In other words the actual price of bitcoin is not related to its EVERYDAY use.

While they will likely continue to find their place in portfolios of speculators and already-wealthy investors, the current crop of cryptocurrencies like bitcoin is not designed to meet the usability expectations for the average consumer. And that’s on purpose.

10 year ago, we can say that Bitcoin was trying to solve a problem in allowing unidentified participants to send “electronic cash” to other unidentified participants on a payment network that provided no insurance, customer support or means of recourse. But cryptocurrencies owners usually live in an environment where the identities of participants are known and where legal recourse is expected. Consequently, that would mean that cryptocurrencies ARE NOT really solving an existential problem in peoples life today. Its just there as a sort of alternative. I am sure you will agree, you might own bitcoin, but how many times have you fallen back on this, and how often has this saved your ass, or helped you in a life threatening situation.

A recent analysis from Chainalysis, which aggregated payment activity of the 17 largest coin-payment providers, found that the bitcoin blockchain processed about $70 million in payments for the month of June. A Morgan Stanley notefrom last summer found that merchant adoption is virtually zero.

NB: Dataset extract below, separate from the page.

Genes (979): COLEC10, BMP1, CCL21, CLEC4C, AEBP1, LIF, SMOC1, ITIH2, MUC21, MEGF9, FGF13, SERPINA1, NTNG1, SFTPA2, SPOCK2, ANGPT4, IGFBP1, ANXA8L1, WNT7A, CCL4L2, SFTPC, ADAMTSL1, LTBP2, MMRN1, FGF17, TPO, PAPPA, COL6A3, BMP8B, HBEGF, FGF20, CHRDL1, BMP2, NELL2, MUCL1, NRTN, SDC2, F13B, CLC, CBLN4, MFGE8, CLEC4E, GAS6, TNN, ADAMTS19, COL20A1, FBN1, CXCL5, TGM1, C1QTNF6, SCUBE1, FNDC8, ZP3, ADIPOQ, CCL13, F10, WNT6, MUC1, FREM2, FBLN2, FGF7, INHBC, IL17D, NGF, IL36G, COL22A1, CCL18, MDK, PCOLCE2, FGF16, ANXA11, NPNT, S100P, C1QTNF4, TGFB3, CSTB, TLL2, ZP1, MMP23B, MUC17, CTF1, PODNL1, CST6, SDC1, FGF23, COL5A3, OSM, SERPINA9, WNT10B, ELN, IL5, CLEC18B, ADAMTS14, CCN5, SERPINB1, SERPINA5, ANXA7, CXCL13, EMILIN3, HTRA3, FREM1, PDGFA, MMP1, IL16, CSTL1, RSPO2, SEMA6C, SNED1, GPC3, VWF, PRG4, MUC20, S100A3, CXCL10, VTN, C1QL2, SEMA4C, OTOG, MUC2, MFAP5, CCL24, COL9A3, MMP17, IGFBP3, FSTL3, REG4, S100A1, CELA1, NCAN, TNC, THBS4, CXCL14, PLXNC1, DMP1, LPA, COL4A4, MEP1A, SHH, FGF21, IFNA6, CST1, MATN3, CCN4, CST2, CCL28, CCN6, FCN3, SRPX, CCL7, NDNF, SRPX2, PRELP, IFNA5, S100A4, S100A2, CCL1, MEGF10, CILP, ZFP91, COL24A1, MMP20, SERPINE3, CTHRC1, GLDN, ANGPTL5, MFAP3, INTS6L, TSKU, PAMR1, PSPN, VWA3A, POSTN, FGF5, CLEC4M, NTN1, SRGN, COLEC12, TNF, VIT, WNT2, LGALS7, CST9, CTSE, EFEMP1, COL12A1, FGF3, HHIP, C1QTNF9B, PRG2, P3H3, FGFBP3, ADAMTSL5, WIF1, PRL, PIK3IP1, C1QL1, SPAM1, TLL1, HTRA4, FREM3, CTSB, ADAMTS6, KITLG, IBSP, AGT, CBLN1, INHBE, CHAD, ADAMTS18, MUC3A, CLEC1A, CBLN2, PLG, AGRN, ADAMTS15, SERPINB11, COCH, MUC5AC, C1QC, TNFSF13, CLEC2B, COL15A1, CRIPTO, SFTPA1, FAM20C, SFTA2, SFTPD, MEGF11, ANGPT2, TGM2, PF4V1, LAMA5, ADAM2, LEFTY2, FGF22, PI3, NRG2, CTSS, MMP9, MBL2, HMCN1, KAZALD1, CD109, TNFSF13B, LGALS2, TGFA, PDGFD, ITLN1, IL36RN, FBLN5, INTS14, BMP6, FBLN7, ANXA13, LGALS12, PXDN, NID1, THBS1, LTB, ELSPBP1, FGF4, COL3A1, PLXNB2, MFAP4, LAMC2, IL24, CLEC7A, CD209, CHRDL2, EDA, PGF, EDIL3, ADAM32, LGALS1, SERPINB13, TNFSF4, SBSPON, P4HTM, INHBA, COL4A6, HGF, SERPINB3, BRINP3, CCL15, MUC22, ANXA1, SULF2, SERPIND1, COL1A1, CLEC9A, SLIT1, HABP2, MMP24, GDNF, SPOCK1, ADAM21, SLIT2, S100A7A, THSD4, HCFC1, MMP28, ADAMTS13, CPAMD8, SERPINH1, ADAM28, GPC5, WNT3, VCAN, CTSK, ADAM17, WNT3A, TNFSF8, IFNA13, CLCF1, FRAS1, TIMP2, SERPINF1, GH2, ECM1, IL36B, S100B, THPO, CLEC10A, F13A1, S100A12, VEGFD, PLXDC1, FGF11, IL2, PLXDC2, LOX, C1QTNF9, MMP8, RSPO4, TGFBI, SERPINB12, PLOD2, SERPINC1, TGFB1, C1QTNF3, CLEC4G, EPGN, INS-IGF2, SLIT3, IMPG2, CLEC4D, WNT8B, ANGPTL4, FGFBP2, ADAM8, COL17A1, ADAM22, SEMA3D, CLEC2D, SCUBE2, IL1RN, ASTL, C1QTNF7, LAMA2, PDGFC, SPP1, IL25, ADAM10, MMP15, IL22, PAPPA2, ADAM30, IGFBP2, FGB, RSPO1, CXCL1, PDGFB, THBS3, IL11, HTRA1, FRZB, IL7, COL18A1, SPON2, CTSH, COL5A1, PLXNB3, NTF4, ADAMTS16, TNFSF11, CTSL, CRELD1, EFEMP2, EPO, SMOC2, MUC6, CLEC18C, CNTF, SEMA4G, MMP2, CRNN, MMP19, COL4A3, CCN1, HRG, EMILIN1, BRINP2, KY, COL6A2, BMP4, IFNA1, MMP27, CSF2, PCOLCE, IL12A, DCN, S100A8, S100A6, SERPINA10, CCL8, DMBT1, DHH, OGFOD2, ANGPTL7, SEMA4B, VWA5B2, VWA7, FLT3LG, CLEC11A, ANXA8, SFRP1, COL11A2, NTNG2, LAMB3, PZP, MUC16, ANXA5, SERPINB2, MEP1B, LOXL3, MUC5B, TGM5, BDNF, NGLY1, VWC2L, ADAMTSL3, FGF6, MMP14, VWA2, MEGF6, SERPINA2, CLEC5A, MEPE, TIMP1, CHRD, CLEC1B, SFTPB, IL34, FGF18, CSTA, CSH1, IFNE, ADAMTS17, HPSE2, CCL27, AREG, PXDNL, TECTA, FAM20A, ITIH4, TNFAIP6, SERPINA4, COL4A5, EGLN3, SPARCL1, CCL26, PLOD1, FCN2, RSPO3, REG1A, OPTC, HPX, HPSE, SVEP1, GDF15, COL6A1, HMSD, NRG4, CXCL8, GDF3, SERPINF2, CSF1, LEP, S100A14, COL5A2, MXRA5, MATN4, ADAMTS7, VWA1, ADAMTS1, SERPINB7, WNT16, CTSD, IL4, SERPING1, CXCL11, CCBE1, FBN2, HAPLN2, SEMA5A, C1QB, TCHHL1, PPBP, MST1, TIMP3, CTSG, CTSA, FBLN1, IL12B, MMP3, TGM7, CST5, F12, LGALS4, CLEC17A, KNG1, FNDC1, ADAMTS5, SFRP2, HAPLN1, REG3A, HRNR, MMP12, ST14, CSH2, CXCL12, IL23A, LUM, ANXA4, ELFN2, CCL20, FNDC7, HAPLN3, CCL25, INSL6, LGI3, TGM3, PARM1, LOXL2, A2M, CLEC3A, TNXB, IL15, ADAMTS9, FMOD, REG3G, CELA2A, ITLN2, CHADL, FGG, ADAMTS20, PCSK5, LGALS9C, ECM2, SEMA4F, PLAU, CST3, SEMA3F, LGALS9, SEMA3C, A2ML1, ADAMDEC1, SEMA7A, COL9A2, PLXNA2, FGF2, MMP13, SEMA4D, XCL2, CCL23, ADAMTSL2, IHH, LOXL4, CTSZ, CXCL2, COL11A1, MMP11, AMBN, NTN4, C1QTNF8, SEMA3G, COL13A1, IGFBP7, COL27A1, ITIH5, MATN1, MUC19, CRLF1, IL26, CCN2, CCL3, IL1B, CSPG5, LGALS8, OIT3, TINAG, IFNB1, CRISPLD2, P4HA1, CCL2, FSTL1, SEMA3E, EPYC, ANXA10, ANGPTL6, CLEC2L, LAMB1, BMP8A, LGALSL, CRLF3, SEMA6B, CXCL9, ANXA6, WNT11, PLXND1, FLG, CFC1, NODAL, OGFOD1, WNT8A, HYAL3, PF4, WNT7B, COL7A1, ADAM23, PLXNA4, THBS2, S100A11, WNT9A, AMBP, LAMA1, IGF2, WNT9B, SERPINB5, ASPN, MMP21, SPARC, LGALS3, S100A10, BGN, IGF1, FGF19, SLPI, IL20, SERPINB4, FASLG, BMP7, XCL1, MMP7, IL1A, HAPLN4, LTBP4, C1QA, LAMB4, OMD, MMP16, WNT2B, CLEC12A, CLEC4F, EBI3, KERA, IGSF10, FBN3, ADAM12, TCHH, IGFBPL1, PCSK6, CRHBP, CBLN3, SPON1, S100A5, VEGFA, ADAMTS8, SDC3, MFAP2, C1QL4, GDF7, GH1, CCL4, COL19A1, EGFL7, CPN2, FGF10, GPC1, BCAN, BMP10, MASP2, SERPINB9, DPT, SERPINE1, GPC6, VWCE, NTF3, FN1, BMP5, IFNG, EYS, FLG2, ELANE, CXCL6, COL25A1, SFRP4, IMPG1, COL6A6, COL14A1, CCL17, TINAGL1, FCN1, ADAM33, GPC2, LGALS9B, SERPINB6, EGLN2, ADAMTS10, PODN, NTN3, TNFSF14, VWA5A, PAPLN, SERPINB10, PLAT, SFRP5, CRIM1, ADAMTS12, S100A9, WFIKKN2, EREG, SEMA3B, ANGPTL1, LGI1, PLXNA3, OVGP1, MASP1, CRISPLD1, FGFBP1, SERPINI1, COL2A1, ADAMTS3, HSPG2, WNT10A, VEGFB, TNFSF18, CLEC19A, INSL5, SEMA4A, ANXA3, MUC12, C1QTNF1, MUC4, VWA5B1, CLEC2A, HMCN2, GDF9, ABI3BP, COL9A1, IL37, LGALS14, ADAM29, COL28A1, FGF9, CCL5, WNT4, PLXNA1, CCL19, GDF10, ADAMTS2, OGN, TNFSF10, F7, FGL1, SEMA5B, IGFBP6, SERPINI2, CLEC4A, ISM1, F2, IL36A, MFAP1, CCL14, IL17F, LTBP3, LAMA3, FAM20B, IL19, EMCN, INS, PRSS2, LAMC1, SEMA6A, GPC4, ESM1, WNT5A, NELL1, WNT1, FGA, BGLAP, COL23A1, ITIH1, MMP10, SCUBE3, CLEC14A, CTSW, TNFSF15, TNFSF12, ANOS1, HYAL4, DSPP, ZPLD1, EGF, ANXA2, ADAM19, HGFAC, ADAM15, WNT5B, EMILIN2, LGI4, CCL16, C1QTNF5, IGFBP5, LGI2, IGFBP4, SERPINA11, NTN5, CST9L, CX3CL1, CRELD2, MGP, CDCP2, LAMA4, CSPG4, POMZP3, NRG3, TNFSF9, CCL3L3, RELN, PLOD3, S100A16, CST4, CLEC12B, COLQ, GDF1, VWA3B, COLEC11, HCFC2, SPOCK3, P4HA2, VWDE, MSTN, C17orf58, LEFTY1, FST, CLEC18A, COL10A1, TMPRSS15, EMID1, PRSS12, P3H1, IGFALS, IL18, EGFL6, NYX, TGFB2, ADAM9, SEMA3A, TIMP4, ITIH6, ISM2, COMP, SULF1, GDF11, CELA2B, BTC, COL6A5, CST7, TSPEAR, C1QL3, CTSO, ITIH3, NID2, HYAL1, EGFLAM, PRSS3, ADAMTSL4, WFIKKN1, EGLN1, ANGPTL2, COL26A1, PRSS1, LAMC3, ADAM7, PTN, CTSV, COL8A2, GDF5, CXCL3, EGFL8, FGF14, PLXNB1, COL21A1, INHA, SDC4, FGF8, BMP3, S100A13, MEGF8, COL8A1, S100A7, LOXL1, IL13, IL17C, LTBP1, FGF1, SERPINA3, LAMB2, S100Z, LRG1, HYAL2, ANXA9, TNR, IL17B, NRG1, SERPINE2, INHBB, IL6, FGF12, CTSF, CCL22, SERPINA6, ZP2, LTA, GREM1, SERPINA12, VEGFC, SEMA6D, P3H2, COL4A2, FGL2, ACAN, TGM4, CELA3B, IL10, LMAN1, ARTN, INSL3, CILP2, CCL11, MMP25, ADAM18, KCP, GDF6, MMRN2, CFC1B, C1QTNF2, P4HA3, COL16A1, MUC15, COL4A1, COL1A2, ANGPT1, MATN2, LMAN1L, CSF3, ADAM11, ELFN1, VWC2, SERPINB8, CTSC, AMH, CLEC6A, MUC13, ADAMTS4, BMPER, ADAM20, CLEC3B
Column: 41467_2021_24009_MOESM4_ESM.xlsx-Supplementary_Data_14-Unnamed_2
Caption: cell-adjacent ECM microenvironment evolves during HGSC progression and upon treatment, we characterized all known **1**  Supplementary Data 1-29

Bitcoin and altcoin owners typically accrue coins as speculators, it probably doesn’t matter if merchants’ support for coin payments grows in the future. These speculators typically already have access to other forms of payment that they use instead.

This means that a majority of coins are now being housed in centralized locations, coin exchanges and other crypto wallet either offline or online, even iphone wallets—where the private key for controlling coins is managed by a trusted third party—instead of physically spread across the entire user base. Because of these large concentrated coin holdings, to date, all but a handful of the major cryptocurrency exchanges and wallets have been compromised, some more than once. And victims are left holding the bag without a plan on what to do if their coins are stolen?.

Many bitcoin hodlers also argue that bitcoin can enable secure, arm’s-length transactions. But bitcoin has been here for about 10 years and the cryptocurrency still has less daily user activity than Venmo, Square Cash, WeChat Pay and other fast growing mobile-payment platforms ( neither open source nor decentralized.)

As a result, over the past several years a number of vocal promoters have attempted to switch the narrative—promoting cryptocurrencies like bitcoin as functioning the way gold traditionally has. But this is revisionist history. If functioning as an electronic form of gold—not an electronic form of cash—was the original goal, the design of cryptocurrencies would have allowed for an elastic money supply. But at the moment, there is a fixed amount of bitcoins that can be created.

JPMorgan and Citi, estimated that less than $10 billion of real money from investors actually moved into any cryptocurrencies last year. Since then, retail investors likely have been tapped out, hence the price decline following the peak of the price bubble in December and January.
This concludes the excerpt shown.